Exercise objective: Repeat exactly, and only, the lines of the entries below from the one with "ATP:IDP phosphotransferase |" through the one with "Allantoin amidohydrolase |", both ends included.

━━━ Data for this exercise

xanthine:NAD+ oxidoreductase | H(+) + NADH(2-) + 7,9-dihydro-1H-purine-2,6,8(3H)-trione ⇌ 9H-xanthine + H2O + NAD(+) | intracellular | 1.1.1.204, 1.17.1.4 | O3M_05170 or O3M_05175 or O3M_05180 or O3M_20050 or O3M_20055 or O3M_20060 | -
Hypoxanthine:oxygen oxidoreductase | H2O + hypoxanthine + dioxygen ⇌ 9H-xanthine + hydrogen peroxide | intracellular | 1.17.1.4, 1.17.3.2, 1.2.3.11 | O3M_05170 or O3M_05175 or O3M_05180 or O3M_20050 or O3M_20055 or O3M_20060 | -
Xanthine:oxygen oxidoreductase | hydrogen peroxide + 7,9-dihydro-1H-purine-2,6,8(3H)-trione ⇌ 9H-xanthine + H2O + dioxygen | intracellular | 1.17.3.2 | O3M_05170 or O3M_05175 or O3M_05180 or O3M_20050 or O3M_20055 or O3M_20060 | -
(S)-Ureidoglycolate:NADP+ oxidoreductase | H(+) + oxalurate + NADPH ⇌ (-)-ureidoglycolate + NADP(+) | intracellular | 1.1.1.154 | O3M_18890 | -
ATP:GDP phosphotransferase | H(+) + GTP + ADP ⇌ ATP + GDP(2-) | intracellular | 2.7.4.6, 2.7.4.8 | O3M_06870 or O3M_10635 or O3M_11820 | -
1-(5-Phosphoribosyl)-5-amino-4-carboxyimidazole:L-aspartate ligase (ADP-forming) | H(+) + (2S)-2-[5-amino-1-(5-O-phosphonato-beta-D-ribosyl)imidazole-4-carboxamido]succinate + ADP + phosphate ⇌ ATP + L-aspartate(1-) + 5-amino-1-(5-phosphonato-D-ribosyl)imidazole-4-carboxylate | intracellular | 6.3.2.6 | O3M_07100 | -
5-carboxyamino-1-(5-phospho-D-ribosyl)imidazole carboxymutase | 5-amino-1-(5-phosphonato-D-ribosyl)imidazole-4-carboxylate ⇌ 5-carboxylatoamino-1-(5-O-phosphonato-D-ribosyl)imidazole(3-) | intracellular | 5.4.99.18 | O3M_18860 | -
ATP:ADP phosphatransferase | ATP + ADP ⇌ ATP + ADP | intracellular | 2.4.2.12, 2.7.4.6, 3.6.4.10 | O3M_06870 or O3M_10635 or O3M_11820 | -
ATP:AMP phosphotransferase | AMP + ATP ⇌ 2 ADP | intracellular | 2.7.4.3 | O3M_19095 | -
ATP:IDP phosphotransferase | H(+) + ATP + IDP ⇌ ITP(3-) + ADP | intracellular | 2.7.4.6 | O3M_06870 | -
Allantoin amidohydrolase | H2O + Allantoin ⇌ H(+) + allantoate | intracellular | 3.5.2.5 | O3M_18915 | -
5-hydroxyisourate amidohydrolase | H(+) + 5-hydroxy-2-oxo-4-ureido-2,5-dihydro-1H-imidazole-5-carboxylate ⇌ 5-hydroxyisouric acid + H2O | intracellular | 3.5.2.17 | O3M_09725 | -
guanosine 3'-diphosphate 5'-triphosphate 5'-phosphohydrolase | 2 H(+) + guanosine 3',5'-bis(diphosphate) + phosphate ⇌ H(+) + guanosine 3'-diphosphate 5'-triphosphate + H2O | intracellular | 3.6.1.11, 3.6.1.40 | O3M_06955 or O3M_24895 | -
ATP:GTP 3'-diphosphotransferase | H(+) + AMP + guanosine 3'-diphosphate 5'-triphosphate ⇌ ATP + GTP | intracellular | 2.7.6.5 | O3M_05635 | -
P1,P4-bis(5'-adenosyl)-tetraphosphate nucleotidebisphosphohydrolase | 2 H(+) + 2 ADP ⇌ P(1),P(4)-bis(5'-adenosyl) tetraphosphate(4-) + H2O | intracellular | 3.6.1.41 | O3M_21200 | -
2',3'-Cyclic GMP 3'-nucleotidohydrolase | H2O + 2',3'-cyclic GMP ⇌ H(+) + 3'-GMP | intracellular | 3.1.4.16 | O3M_22470 | -
2',3'-Cyclic AMP 3'-nucleotidohydrolase | H2O + 2',3'-cyclic AMP ⇌ H(+) + 3'-AMP | intracellular | 3.1.4.16 | O3M_22470 | -
ATP phosphohydrolase | H2O + ATP ⇌ H(+) + ADP + phosphate | intracellular | 3.6.3.6 | O3M_05650 | -
ATP:dIDP phosphotransferase | dIDP + ATP ⇌ dITP + ADP | intracellular | 2.7.4.6 | O3M_06870 | -
ATP:adenosine 5'-phosphotransferase | H(+) + AMP + ADP ⇌ adenosine + ATP | intracellular | 2.7.1.20, 2.7.1.74 | O3M_05855 or O3M_07995 or O3M_19065 or O3M_21580 | -
Adenosine 5'-monophosphate phosphohydrolase | adenosine + phosphate ⇌ AMP + H2O | intracellular | 3.1.3.1, 3.1.3.2, 3.1.3.31, 3.1.3.5, 3.1.3.6, 3.6.1.11, 3.6.1.5, 3.6.1.9 | O3M_05855 or O3M_07995 or O3M_19065 or O3M_21580 | -

Subsystem: Purine metabolism
  3-Oxoadipyl-CoA <=> 3-Oxoadipate. Succinyl-CoA + 3-Oxoadipate <=> Succinate + 3-Oxoadipyl-CoA (R02990, EC 2.8.3.6). Catalysed by 3-oxoadipate CoA-transferase, alpha subunit: KU54_013970; 3-oxoadipate CoA-transferase, beta subunit: KU54_013965.
  3,4-Dihydroxyphenylacetaldehyde <=> 3,4-Dihydroxyphenylacetate. 3,4-Dihydroxyphenylacetaldehyde + NAD+ + H2O <=> 3,4-Dihydroxyphenylacetate + NADH + H+ (R03300, EC 1.2.1.39). Catalysed by phenylacetaldehyde dehydrogenase: KU54_014370, KU54_019670.
  3-Hydroxyanthranilate <=> Cinnavalininate. 2 3-Hydroxyanthranilate + 4 Oxygen <=> Cinnavalininate + 2 Superoxide + 2 Hydrogen peroxide + 2 H+ (R02670, EC 1.11.1.21, 1.11.1.6). Catalysed by catalase: katE (KU54_015515); catalase-peroxidase: KU54_012370.
  Nicotinate D-ribonucleotide <=> Nicotinate. Nicotinate D-ribonucleotide + Diphosphate + ADP + Orthophosphate <=> Nicotinate + 5-Phospho-alpha-D-ribose 1-diphosphate + ATP + H2O + H+ (R01724, EC 6.3.4.21). Catalysed by nicotinate phosphoribosyltransferase: KU54_017170.
  Nicotinate <=> Nicotinamide. Nicotinamide + H2O <=> Nicotinate + Ammonia (R01268, EC 3.5.1.19). Catalysed by nicotinamidase/pyrazinamidase: KU54_015710.
  Nicotinate D-ribonucleotide <=> Deamino-NAD+. Deamino-NAD+ + H2O <=> AMP + Nicotinate D-ribonucleotide (R03004, EC 3.6.1.22, 3.6.1.9). Catalysed by NAD+ diphosphatase: nudC (KU54_025530); nucleoside triphosphate diphosphatase: mazG.
  Nicotinate D-ribonucleotide <=> Nicotinate D-ribonucleoside. Nicotinate D-ribonucleotide + H2O <=> Nicotinate D-ribonucleoside + Orthophosphate (R03346, EC 3.1.3.5). Catalysed by 5'-nucleotidase: KU54_018785; 5'/3'-nucleotidase: surE; 5'-nucleotidase / UDP-sugar diphosphatase: ushA.
  Nicotinate D-ribonucleoside <=> Nicotinate. Nicotinate D-ribonucleoside + Orthophosphate <=> Nicotinate + alpha-D-Ribose 1-phosphate + H+ (R02295, EC 2.4.2.1). Catalysed by purine-nucleoside phosphorylase: deoD.
  NAD+ <=> NADP+. ATP + NAD+ <=> ADP + NADP+ (R00104, EC 2.7.1.23). Catalysed by NAD+ kinase: ppnK (KU54_006335).
  NAD+ <=> NADP+. NADPH + NAD+ <=> NADP+ + NADH (R00112, EC 1.6.1.1). Catalysed by NAD(P) transhydrogenase: KU54_026255.
  NAD+ <=> Nicotinamide. NAD+ + Histone N6-acetyl-L-lysine + H2O <=> Nicotinamide + Histone-L-lysine + O-Acetyl-ADP-ribose + H+ (R10633, EC 2.3.1.286). Catalysed by NAD-dependent protein deacetylase/lipoamidase: KU54_016160.
  NAD+ <=> Nicotinamide. NAD+ + Protein N6-acetyl-L-lysine + H2O <=> Nicotinamide + Protein lysine + O-Acetyl-ADP-ribose + H+ (R10634, EC 2.3.1.286). Catalysed by NAD-dependent protein deacetylase/lipoamidase: KU54_016160.
One subsystem of SRR9205538.asm1 (Gibbons-Lab/2021_microbiome_course_data), a genome-scale metabolic model of an organism or community that the file does not name: 8 reactions and 4 genes.
The model file names no subsystems; reactions are grouped by the subsystem or pathway that their identifiers have in BiGG, VMH, KEGG or MetaCyc.

1. HMEDS
   2-C-methyl-D-erythritol 2,4-cyclodiphosphate + 2 Reduced ferredoxin → 2 Oxidized ferredoxin + H2O + Hmbpp c  (cytosol)
   Genes: k141_57_126

2. HMEDR
   2 H+ + Hmbpp c + NADH → H2O + Isopentenyl diphosphate + NAD+  (cytosol)
   Genes: k141_57_42

3. DCPDPS
   Farnesyl diphosphate + 7 Isopentenyl diphosphate → (E,E,E,E,E,E,E,Z,Z) Decaprenyl diphosphate + 7 Diphosphate  (cytosol)
   MetaNetX MNXR97190

4. UDPDPS2
   (E,E,E,E,E,E,E,Z,Z) Decaprenyl diphosphate + Isopentenyl diphosphate + H+ → Diphosphate + Undecaprenyl diphosphate  (cytosol)
   Genes: k141_16_15
   MetaNetX MNXR105053

5. Decaprenyl synthase, EC 2.5.1.91
   Farnesyl diphosphate + 7 Isopentenyl diphosphate → All trans Decaprenyl diphosphate + 7 Diphosphate  (cytosol)
   Genes: k141_16_15 or k141_60_297
   Rhea 27802, 27803; KEGG R09249; MetaNetX MNXR97778

6. Undecaprenyl-diphosphate synthase
   All trans Decaprenyl diphosphate + Isopentenyl diphosphate + H+ → Diphosphate + Undecaprenyl diphosphate  (cytosol)
   Genes: k141_16_15
   MetaNetX MNXR105052

7. IPDPUDCT
   Geranylgeranyl diphosphate + 7 Isopentenyl diphosphate + H+ → 7 Diphosphate + Undecaprenyl diphosphate  (cytosol)
   Genes: k141_16_15

8. 2C-methyl-D-erythritol 2,4 cyclodiphosphate dehydratase
   2-C-methyl-D-erythritol 2,4-cyclodiphosphate + H+ → 1-hydroxy-2-methyl-2-(E)-butenyl 4-diphosphate + H2O  (cytosol)
   Genes: k141_57_126
   MetaNetX MNXR101447

Subsystem: Polyprenyl Metabolism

━━━━━━

Answer to this problem:
ATP:IDP phosphotransferase | H(+) + ATP + IDP ⇌ ITP(3-) + ADP | intracellular | 2.7.4.6 | O3M_06870 | -
Allantoin amidohydrolase | H2O + Allantoin ⇌ H(+) + allantoate | intracellular | 3.5.2.5 | O3M_18915 | -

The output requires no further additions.